Na terça-feira, ele havia declarado não acreditar que, "por enquanto", fosse necesária "uma atitude tão drástica" como um pedido de impeachment. A resposta de Temer depende de uma avaliação da melhor oportunidade para submeter o assunto ao plenário, já que a apresentação de recurso será inevitável, qualquer que seja a deci são: a oposição recorre em caso de indeferimento, e o governo, em caso de decisão oposta. A votação de um recurso dessa natureza é parte da estratégia de guerrilha da oposição, que quer aproveitar todas as oportunidades para marcar sua posição.

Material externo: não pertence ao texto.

Further reactions:
IMP => Inosine. IMP + H2O <=> Inosine + Orthophosphate (R01126, EC 3.1.3.5). Catalysed by 5'-nucleotidase: PK28_14155.
AMP => Adenosine. AMP + H2O <=> Adenosine + Orthophosphate (R00183, EC 3.1.3.5). Catalysed by 5'-nucleotidase: PK28_14155.
Inosine <=> Hypoxanthine. Inosine + Orthophosphate <=> Hypoxanthine + alpha-D-Ribose 1-phosphate (R01863, EC 2.4.2.1). Catalysed by purine-nucleoside phosphorylase: PK28_06610.
Hypoxanthine => Xanthine. Hypoxanthine + NAD+ + H2O <=> Xanthine + NADH + H+ (R01768, EC 1.17.1.4). Catalysed by xanthine dehydrogenase YagR molybdenum-binding subunit: PK28_07930; xanthine dehydrogenase YagS FAD-binding subunit: PK28_07925.
AMP => Adenine. AMP + H2O <=> Adenine + D-Ribose 5-phosphate (R00182, EC 3.2.2.4). Catalysed by AMP nucleosidase: PK28_07965.
Adenine => Hypoxanthine. Adenine + H2O <=> Hypoxanthine + Ammonia (R01244, EC 3.5.4.2). Catalysed by adenine deaminase: PK28_05085.
Hypoxanthine => IMP. IMP + Diphosphate <=> Hypoxanthine + 5-Phospho-alpha-D-ribose 1-diphosphate (R01132, EC 2.4.2.8). Catalysed by hypoxanthine phosphoribosyltransferase: PK28_05810.
dGTP => Deoxyguanosine. dGTP + H2O <=> Deoxyguanosine + Triphosphate (R01856, EC 3.1.5.1). Catalysed by dGTPase: PK28_08355.
dGMP => Deoxyguanosine. dGMP + H2O <=> Deoxyguanosine + Orthophosphate (R01968, EC 3.1.3.5). Catalysed by 5'-nucleotidase: PK28_14155.
Deoxyguanosine <=> Guanine. Deoxyguanosine + Orthophosphate <=> Guanine + 2-Deoxy-D-ribose 1-phosphate (R01969, EC 2.4.2.1). Catalysed by purine-nucleoside phosphorylase: PK28_06610.
Guanine => GMP. GMP + Diphosphate <=> Guanine + 5-Phospho-alpha-D-ribose 1-diphosphate (R01229, EC 2.4.2.8). Catalysed by hypoxanthine phosphoribosyltransferase: PK28_05810.
dGMP <=> dGDP. ATP + dGMP <=> ADP + dGDP (R02090, EC 2.7.4.8). Catalysed by guanylate kinase: PK28_15740.
Cytosine => Uracil. Cytosine + H2O <=> Uracil + Ammonia (R00974, EC 3.5.4.1). Catalysed by cytosine/creatinine deaminase: PK28_11055.
Uracil => UMP. UMP + Diphosphate <=> Uracil + 5-Phospho-alpha-D-ribose 1-diphosphate (R00966, EC 2.4.2.9). Catalysed by uracil phosphoribosyltransferase: PK28_04110.
UMP => Uridine. UMP + H2O <=> Uridine + Orthophosphate (R00963, EC 3.1.3.5). Catalysed by 5'-nucleotidase: PK28_14155.
Uridine => UMP. ATP + Uridine <=> ADP + UMP (R00964, EC 2.7.1.48). Catalysed by uridine kinase: PK28_14910.
Uridine => UMP. GTP + Uridine <=> GDP + UMP (R00968, EC 2.7.1.48). Catalysed by uridine kinase: PK28_14910.
Uridine <=> Uracil. Uridine + Orthophosphate <=> Uracil + alpha-D-Ribose 1-phosphate (R01876, EC 2.4.2.3). Catalysed by uridine phosphorylase: PK28_09145.
CMP => Cytidine. CMP + H2O <=> Cytidine + Orthophosphate (R00511, EC 3.1.3.5). Catalysed by 5'-nucleotidase: PK28_14155.
Cytidine => CMP. ATP + Cytidine <=> ADP + CMP (R00513, EC 2.7.1.48). Catalysed by uridine kinase: PK28_14910.
Cytidine => CMP. GTP + Cytidine <=> GDP + CMP (R00517, EC 2.7.1.48). Catalysed by uridine kinase: PK28_14910.
Cytidine => Uridine. Cytidine + H2O <=> Uridine + Ammonia (R01878, EC 3.5.4.5). Catalysed by cytidine deaminase: PK28_09065.
dUMP => Deoxyuridine. dUMP + H2O <=> Deoxyuridine + Orthophosphate (R02102, EC 3.1.3.5). Catalysed by 5'-nucleotidase: PK28_14155.
dCMP => Deoxycytidine. dCMP + H2O <=> Deoxycytidine + Orthophosphate (R01664, EC 3.1.3.5). Catalysed by 5'-nucleotidase: PK28_14155.
Deoxycytidine => dCMP. ATP + Deoxycytidine <=> ADP + dCMP (R01666, EC 2.7.1.74). Catalysed by deoxyadenosine/deoxycytidine kinase: PK28_06295.
Deoxycytidine => Deoxyuridine. Deoxycytidine + H2O <=> Deoxyuridine + Ammonia (R02485, EC 3.5.4.5). Catalysed by cytidine deaminase: PK28_09065.
dCTP => dUTP. dCTP + H2O <=> dUTP + Ammonia (R02325, EC 3.5.4.13). Catalysed by dCTP deaminase: PK28_08335.
dTMP => Thymidine. dTMP + H2O <=> Thymidine + Orthophosphate (R01569, EC 3.1.3.5). Catalysed by 5'-nucleotidase: PK28_14155.
dTTP => dTMP. dTTP + H2O <=> dTMP + Diphosphate (R11323, EC 3.6.1.-). Catalysed by nucleoside triphosphate pyrophosphatase: PK28_10330.
Adenosine <=> Adenine. Adenosine + Orthophosphate <=> Adenine + alpha-D-Ribose 1-phosphate (R01561, EC 2.4.2.1). Catalysed by purine-nucleoside phosphorylase: PK28_06610.
Xanthine => Xanthosine 5'-phosphate. Xanthosine 5'-phosphate + Diphosphate <=> Xanthine + 5-Phospho-alpha-D-ribose 1-diphosphate (R02142, EC 2.4.2.8). Catalysed by hypoxanthine phosphoribosyltransferase: PK28_05810.
Xanthosine 5'-phosphate => Xanthosine. Xanthosine 5'-phosphate + H2O <=> Xanthosine + Orthophosphate (R02719, EC 3.1.3.5). Catalysed by 5'-nucleotidase: PK28_14155.
Xanthosine <=> Xanthine. Xanthosine + Orthophosphate <=> Xanthine + alpha-D-Ribose 1-phosphate (R02297, EC 2.4.2.1). Catalysed by purine-nucleoside phosphorylase: PK28_06610.
UTP => UMP. UTP + H2O <=> UMP + Diphosphate (R00662, EC 3.6.1.-). Catalysed by nucleoside triphosphate pyrophosphatase: PK28_10330.
CTP => CMP. CTP + H2O <=> CMP + Diphosphate (R00515, EC 3.6.1.-). Catalysed by nucleoside triphosphate pyrophosphatase: PK28_10330.
XTP => Xanthosine 5'-phosphate. XTP + H2O <=> Xanthosine 5'-phosphate + Diphosphate (R02720, EC 3.6.1.66). Catalysed by XTP/dITP diphosphohydrolase: PK28_14905.
dIDP <=> dITP. ATP + dIDP <=> ADP + dITP (R03530, EC 2.7.4.6). Catalysed by nucleoside-diphosphate kinase: PK28_04420.
dITP => 2'-Deoxyinosine 5'-phosphate. dITP + H2O <=> 2'-Deoxyinosine 5'-phosphate + Diphosphate (R03531, EC 3.6.1.66). Catalysed by XTP/dITP diphosphohydrolase: PK28_14905.
2'-Deoxyinosine 5'-phosphate => Deoxyinosine. 2'-Deoxyinosine 5'-phosphate + H2O <=> Deoxyinosine + Orthophosphate (R12958, EC 3.1.3.5). Catalysed by 5'-nucleotidase: PK28_14155.
Deoxyinosine <=> Hypoxanthine. Deoxyinosine + Orthophosphate <=> Hypoxanthine + 2-Deoxy-D-ribose 1-phosphate (R02748, EC 2.4.2.1). Catalysed by purine-nucleoside phosphorylase: PK28_06610.
IDP <=> ITP. ATP + IDP <=> ADP + ITP (R00722, EC 2.7.4.6). Catalysed by nucleoside-diphosphate kinase: PK28_04420.
dAMP <=> dADP. ATP + dAMP <=> ADP + dADP (R01547, EC 2.7.4.3). Catalysed by adenylate kinase: PK28_05815.
dAMP => Deoxyadenosine. dAMP + H2O <=> Deoxyadenosine + Orthophosphate (R02088, EC 3.1.3.5). Catalysed by 5'-nucleotidase: PK28_14155.
Deoxyadenosine => dAMP. ATP + Deoxyadenosine <=> ADP + dAMP (R02089, EC 2.7.1.76). Catalysed by deoxyadenosine/deoxycytidine kinase: PK28_06295.
Deoxyadenosine <=> Adenine. Deoxyadenosine + Orthophosphate <=> Adenine + 2-Deoxy-D-ribose 1-phosphate (R02557, EC 2.4.2.1). Catalysed by purine-nucleoside phosphorylase: PK28_06610.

Constrangimento - Aos olhos da oposição, um novo debate sobre um pedido de impeachment do presidente - houve outro, na semana passada, por causa das críticas de Fernando Henrique ao Ministério Público sobre as buscas na casa do ex-presidente do Banco Central Francisco Lopes - seria mais um constrangimento para o governo. Entretanto, os líderes governistas e os da oposição dizem não estar preocupados com a decisão de Temer. "Isso não tem importância nenhuma, é apenas mais uma insanidade da oposição que não vai dar em nada", declara o líder do governo na Câmara, Arnaldo Madeira (PSDB-SP).
"A estratégia da oposição é de médio e longo prazo, nós vamos para as ruas mobilizar a opinião pública", contrapõe o líder do PT na Câmara, José Genoíno (SP). Embora tentem aparentar tranquilidade, os líderes governistas estão apreensivos. Na avaliação de um deles, a crise será afastada na medida em que a economia se recupere e, consequentemente, melhore a popularidade do presidente Fernando Henrique. Esse líder governista observa sinais de recuperação, como a melhora dos índices de emprego, mas lembra que a política está sujeita ao imponderável.